The rules themselves
The logic is mostly contained within our Predicate class, which is how ValidWhen and InvisibleWhen are defined. Take a look at how it is defined and the example of LengthLessThanOrEqualTo:
public abstract class Predicate
{
public abstract bool IsTrue(ValueRetriever vr);
}
public abstract class ValueRetriever
{
public abstract object Retrieve(Identifier.CaseFieldIdentifier fieldID);
}
public class LengthLessThanOrEqualTo : Predicate
{
public Identifier.CaseFieldIdentifier Field { get; protected set; }
public int Length { get; private set; }
public LengthLessThanOrEqualTo(Identifier.CaseFieldIdentifier field, int length)
{
Field = field;
Length = length;
}
protected override bool GetIsTrue(ValueRetriever vr)
{
return ((string)vr.Retrieve(Field)).Length <= Length;
}
} The LengthLessThanOrEqualTo predicate can be used to define a maximum length rule. If the predicate is true, the form is invalid.

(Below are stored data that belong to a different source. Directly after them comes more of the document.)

Pathway: Pinene, camphor and geraniol degradation - Hydrogenophaga sp. PAMC20947
KEGG pathway hyc00907
Organism: Hydrogenophaga sp. PAMC20947 (Prokaryotes > Bacteria > Betaproteobacteria > Hydrogenophaga)
Class: Metabolism > Metabolism of terpenoids and polyketides

Reactions
- 3-Hydroxy-3-(4-methylpent-3-en-1-yl)glutaryl-CoA => 7-Methyl-3-oxo-6-octenoyl-CoA. 3-Hydroxy-3-(4-methylpent-3-en-1-yl)glutaryl-CoA <=> 7-Methyl-3-oxo-6-octenoyl-CoA + Acetate (R08090, EC 4.1.3.4). Catalysed by hydroxymethylglutaryl-CoA lyase: E5678_13395, E5678_14025.
- 7-Methyl-3-oxo-6-octenoyl-CoA => 5-Methylhex-4-enoyl-CoA. 7-Methyl-3-oxo-6-octenoyl-CoA + CoA <=> 5-Methylhex-4-enoyl-CoA + Acetyl-CoA (R08091, EC 2.3.1.16). Catalysed by acetyl-CoA acyltransferase: E5678_10860, E5678_10945, E5678_20035.
- (2E)-5-Methylhexa-2,4-dienoyl-CoA => 3-Hydroxy-5-methylhex-4-enoyl-CoA. (2E)-5-Methylhexa-2,4-dienoyl-CoA + H2O <=> 3-Hydroxy-5-methylhex-4-enoyl-CoA (R08093, EC 4.2.1.17). Catalysed by enoyl-CoA hydratase: E5678_20735; 3-hydroxyacyl-CoA dehydrogenase / enoyl-CoA hydratase / 3-hydroxybutyryl-CoA epimerase: E5678_04105.
- 3-Hydroxy-5-methylhex-4-enoyl-CoA => 5-Methyl-3-oxo-4-hexenoyl-CoA. 3-Hydroxy-5-methylhex-4-enoyl-CoA + NAD+ <=> 5-Methyl-3-oxo-4-hexenoyl-CoA + NADH + H+ (R08094, EC 1.1.1.35). Catalysed by 3-hydroxyacyl-CoA dehydrogenase / enoyl-CoA hydratase / 3-hydroxybutyryl-CoA epimerase: E5678_04105.
- 5-Methyl-3-oxo-4-hexenoyl-CoA => 3-Methylcrotonyl-CoA. 5-Methyl-3-oxo-4-hexenoyl-CoA + CoA <=> 3-Methylcrotonyl-CoA + Acetyl-CoA (R08095, EC 2.3.1.16). Catalysed by acetyl-CoA acyltransferase: E5678_10860, E5678_10945, E5678_20035.
- cis-2-Methyl-5-isopropylhexa-2,5-dienoyl-CoA => 3-Hydroxy-2,6-dimethyl-5-methylene-heptanoyl-CoA. cis-2-Methyl-5-isopropylhexa-2,5-dienoyl-CoA + H2O <=> 3-Hydroxy-2,6-dimethyl-5-methylene-heptanoyl-CoA (R06411, EC 4.2.1.17). Catalysed by enoyl-CoA hydratase: E5678_20735; 3-hydroxyacyl-CoA dehydrogenase / enoyl-CoA hydratase / 3-hydroxybutyryl-CoA epimerase: E5678_04105.
- trans-2-Methyl-5-isopropylhexa-2,5-dienoyl-CoA => 3-Hydroxy-2,6-dimethyl-5-methylene-heptanoyl-CoA. trans-2-Methyl-5-isopropylhexa-2,5-dienoyl-CoA + H2O <=> 3-Hydroxy-2,6-dimethyl-5-methylene-heptanoyl-CoA (R06412, EC 4.2.1.17). Catalysed by enoyl-CoA hydratase: E5678_20735; 3-hydroxyacyl-CoA dehydrogenase / enoyl-CoA hydratase / 3-hydroxybutyryl-CoA epimerase: E5678_04105.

This isn’t as generic as it could be. The sorts of validation rules you can use are defined by the Predicate classes that are provided. If you don’t have a Predicate class that does what you want, you can’t specify an anonymous function in your form definition. We ended up with this limitation due to serialisation constraints (you don’t want to try and serialise anonymous functions!).
However the validation framework is not as limited as it might appear. As well as predicates like NonEmpty, LengthGreaterThan and MatchesPattern, we also provided predicates that combine other predicates:
public class All : Predicate
{
private readonly IEnumerable<Predicate> Predicates;
public All(IEnumerable<Predicate> predicates)
{
Predicates = predicates;
}
public override bool IsTrue(ValueRetriever vr)
{
return Predicates.All(x => x.IsTrue(vr));
}
}
public class Any : Predicate
{
private readonly IEnumerable<Predicate> Predicates;
public Any(IEnumerable<Predicate> predicates)
{
Predicates = predicates;
}
public override bool IsTrue(ValueRetriever vr)
{
return Predicates.Any(x => x.IsTrue(vr));
}
}
public class Not : Predicate
{
private readonly Predicate Predicate;
public Not(Predicate predicate)
{
Predicate = predicate;
}
public override bool IsTrue(ValueRetriever vr) => !Predicate.IsTrue(vr);
} This gives us a great flexibility. It allows us to define rules such as:
new ValidationRule
{
ErrorMessage = "Either one of email address or phone number is required",
ValidWhen = new Any(
new Predicate[]
{
new NonEmpty(emailAddress.CaseFieldIdentifier),
new NonEmpty(telephone.CaseFieldIdentifier)
}
),
InvalidFields = new [] {emailAddress.CaseFieldIdentifier, telephone.CaseFieldIdentifier }
} Sharing our rules
Unfortunately we ran into some challenges with serialising and deserialising our form definitions. We only realised this late in the Dev Camp and didn’t resolve them completely.
The first issue related to the serialisation of subclasses. This is important for us, because we need to know, for example, which subclass of Predicate is defining our ValidationRule. By default Json.NET doesn’t allow you to specify in the json which subclass to deserialise to. You can change this, by setting the TypeNameHandling setting. However there are security issues to take into account.
The other issue was related to this. Our server and client side were targeting different .NET frameworks. For Blazor, we were using the preview .NET Standard. For our server side, due to other components we wanted to use, we were using .NET Core. We found when we ran these projects, the fully qualified type of primitives (e.g. strings) was different between the two. This meant that our naïve serialisation couldn’t be deserialised in the other project.
It was frustrating to only realise this at a late stage, and this prevented us joining us frontend and backend together. However it was not all bad news, we were able to test the two separately, e.g. using non-serialised form definitions to test the rendering of forms in the browser. It was exciting to see the validation rules and invisibility rules giving real time feedback as data was entered in our forms. We were running C# validation in the browser. Although we didn’t quite get there, running that same validation server-side was within arm’s reach and we’ll get it running at our next opportunity.